_Exercise aim:_
In the records below, find the line that contains "adhesion], in Iris, Microvessels (PMID 30232034)" and the line that contains "cell], in Iris, Microvessels (PMID 30232034)", then retype exactly those two lines and every line between them.

_Data for this exercise:_
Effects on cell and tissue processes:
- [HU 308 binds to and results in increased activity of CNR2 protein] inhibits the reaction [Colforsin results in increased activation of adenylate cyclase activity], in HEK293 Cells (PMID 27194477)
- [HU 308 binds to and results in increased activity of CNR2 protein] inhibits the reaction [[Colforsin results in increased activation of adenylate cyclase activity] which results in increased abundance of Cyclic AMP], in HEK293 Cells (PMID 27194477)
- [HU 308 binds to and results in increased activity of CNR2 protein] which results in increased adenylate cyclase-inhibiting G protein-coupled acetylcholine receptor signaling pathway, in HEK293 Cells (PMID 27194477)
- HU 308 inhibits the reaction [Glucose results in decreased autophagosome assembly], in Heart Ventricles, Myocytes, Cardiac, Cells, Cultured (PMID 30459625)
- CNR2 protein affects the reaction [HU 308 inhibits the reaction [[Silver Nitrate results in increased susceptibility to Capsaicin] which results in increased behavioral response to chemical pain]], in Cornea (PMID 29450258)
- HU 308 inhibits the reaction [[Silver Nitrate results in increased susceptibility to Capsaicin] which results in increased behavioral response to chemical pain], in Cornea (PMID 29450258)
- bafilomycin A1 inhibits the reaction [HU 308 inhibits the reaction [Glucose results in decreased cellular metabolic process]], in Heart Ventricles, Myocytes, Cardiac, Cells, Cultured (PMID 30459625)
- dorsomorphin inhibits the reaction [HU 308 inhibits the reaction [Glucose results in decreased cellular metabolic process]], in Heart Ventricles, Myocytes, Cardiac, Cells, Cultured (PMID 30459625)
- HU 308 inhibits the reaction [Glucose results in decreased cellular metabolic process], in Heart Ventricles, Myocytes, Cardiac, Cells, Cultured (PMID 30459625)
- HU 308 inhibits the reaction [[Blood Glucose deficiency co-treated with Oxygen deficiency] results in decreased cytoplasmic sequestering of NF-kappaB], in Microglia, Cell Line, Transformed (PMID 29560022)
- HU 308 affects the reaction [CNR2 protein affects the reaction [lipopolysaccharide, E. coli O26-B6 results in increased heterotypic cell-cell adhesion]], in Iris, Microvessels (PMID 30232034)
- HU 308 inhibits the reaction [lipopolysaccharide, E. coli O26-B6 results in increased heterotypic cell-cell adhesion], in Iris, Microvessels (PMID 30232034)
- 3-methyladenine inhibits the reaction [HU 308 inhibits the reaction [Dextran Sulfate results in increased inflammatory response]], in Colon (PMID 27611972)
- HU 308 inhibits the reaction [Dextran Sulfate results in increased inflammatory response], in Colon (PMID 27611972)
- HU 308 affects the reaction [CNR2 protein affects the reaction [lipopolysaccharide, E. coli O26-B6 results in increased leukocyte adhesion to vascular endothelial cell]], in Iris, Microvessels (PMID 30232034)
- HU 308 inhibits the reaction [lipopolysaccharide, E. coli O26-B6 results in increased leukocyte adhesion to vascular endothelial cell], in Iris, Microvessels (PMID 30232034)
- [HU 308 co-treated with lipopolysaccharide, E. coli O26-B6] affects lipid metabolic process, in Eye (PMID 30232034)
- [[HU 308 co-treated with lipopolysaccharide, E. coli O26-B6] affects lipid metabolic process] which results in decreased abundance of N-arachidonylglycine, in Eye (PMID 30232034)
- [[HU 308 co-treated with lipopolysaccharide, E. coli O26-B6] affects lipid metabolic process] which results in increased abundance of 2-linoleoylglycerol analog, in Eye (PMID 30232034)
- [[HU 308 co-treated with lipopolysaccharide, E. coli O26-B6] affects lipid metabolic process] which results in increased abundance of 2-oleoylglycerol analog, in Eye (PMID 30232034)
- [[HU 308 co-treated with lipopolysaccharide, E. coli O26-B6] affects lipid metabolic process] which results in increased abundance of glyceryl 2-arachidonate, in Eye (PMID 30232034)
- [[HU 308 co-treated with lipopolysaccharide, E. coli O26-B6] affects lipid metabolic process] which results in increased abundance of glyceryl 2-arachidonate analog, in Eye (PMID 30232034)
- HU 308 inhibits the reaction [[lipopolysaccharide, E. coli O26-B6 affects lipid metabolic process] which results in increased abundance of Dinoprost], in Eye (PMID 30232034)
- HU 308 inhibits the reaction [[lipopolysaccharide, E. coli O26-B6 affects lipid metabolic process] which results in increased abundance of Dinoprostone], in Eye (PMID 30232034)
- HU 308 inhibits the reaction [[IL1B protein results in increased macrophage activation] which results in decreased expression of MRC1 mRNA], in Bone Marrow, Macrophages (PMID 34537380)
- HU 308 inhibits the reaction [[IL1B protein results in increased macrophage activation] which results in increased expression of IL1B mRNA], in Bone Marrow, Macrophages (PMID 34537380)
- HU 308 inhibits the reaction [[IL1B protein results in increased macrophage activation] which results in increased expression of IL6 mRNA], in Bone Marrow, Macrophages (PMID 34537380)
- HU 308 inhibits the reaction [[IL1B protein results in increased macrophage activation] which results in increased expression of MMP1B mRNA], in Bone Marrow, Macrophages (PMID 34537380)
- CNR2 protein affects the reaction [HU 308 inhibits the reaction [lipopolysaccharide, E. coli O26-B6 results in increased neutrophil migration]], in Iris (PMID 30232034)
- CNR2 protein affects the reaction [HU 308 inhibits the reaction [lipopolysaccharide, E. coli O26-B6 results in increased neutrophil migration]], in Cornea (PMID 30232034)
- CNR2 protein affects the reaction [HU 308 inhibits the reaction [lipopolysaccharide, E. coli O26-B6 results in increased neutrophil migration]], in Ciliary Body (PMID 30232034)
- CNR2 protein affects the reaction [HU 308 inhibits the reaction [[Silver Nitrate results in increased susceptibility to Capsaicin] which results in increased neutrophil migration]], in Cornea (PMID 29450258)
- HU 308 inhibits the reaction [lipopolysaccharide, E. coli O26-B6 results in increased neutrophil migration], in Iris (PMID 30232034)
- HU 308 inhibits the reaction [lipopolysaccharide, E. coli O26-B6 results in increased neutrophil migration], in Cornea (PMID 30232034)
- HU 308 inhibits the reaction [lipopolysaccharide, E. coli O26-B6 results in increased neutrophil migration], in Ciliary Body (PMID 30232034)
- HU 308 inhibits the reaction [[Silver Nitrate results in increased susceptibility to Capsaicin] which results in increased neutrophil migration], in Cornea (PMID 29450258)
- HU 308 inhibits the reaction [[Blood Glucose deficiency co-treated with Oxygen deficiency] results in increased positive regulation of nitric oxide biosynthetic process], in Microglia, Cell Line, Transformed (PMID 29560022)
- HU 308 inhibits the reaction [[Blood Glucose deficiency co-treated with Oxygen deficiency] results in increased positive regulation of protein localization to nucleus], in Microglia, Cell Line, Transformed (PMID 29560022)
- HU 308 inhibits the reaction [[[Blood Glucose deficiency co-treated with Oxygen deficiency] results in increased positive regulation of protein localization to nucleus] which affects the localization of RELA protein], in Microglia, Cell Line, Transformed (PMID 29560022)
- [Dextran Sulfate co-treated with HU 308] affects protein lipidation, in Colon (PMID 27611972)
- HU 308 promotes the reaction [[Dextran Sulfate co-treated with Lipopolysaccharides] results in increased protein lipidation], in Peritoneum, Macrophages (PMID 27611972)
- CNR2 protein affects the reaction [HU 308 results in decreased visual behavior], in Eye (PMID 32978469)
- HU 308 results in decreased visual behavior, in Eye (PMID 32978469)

_Output:_
- HU 308 inhibits the reaction [lipopolysaccharide, E. coli O26-B6 results in increased heterotypic cell-cell adhesion], in Iris, Microvessels (PMID 30232034)
- 3-methyladenine inhibits the reaction [HU 308 inhibits the reaction [Dextran Sulfate results in increased inflammatory response]], in Colon (PMID 27611972)
- HU 308 inhibits the reaction [Dextran Sulfate results in increased inflammatory response], in Colon (PMID 27611972)
- HU 308 affects the reaction [CNR2 protein affects the reaction [lipopolysaccharide, E. coli O26-B6 results in increased leukocyte adhesion to vascular endothelial cell]], in Iris, Microvessels (PMID 30232034)
- HU 308 inhibits the reaction [lipopolysaccharide, E. coli O26-B6 results in increased leukocyte adhesion to vascular endothelial cell], in Iris, Microvessels (PMID 30232034)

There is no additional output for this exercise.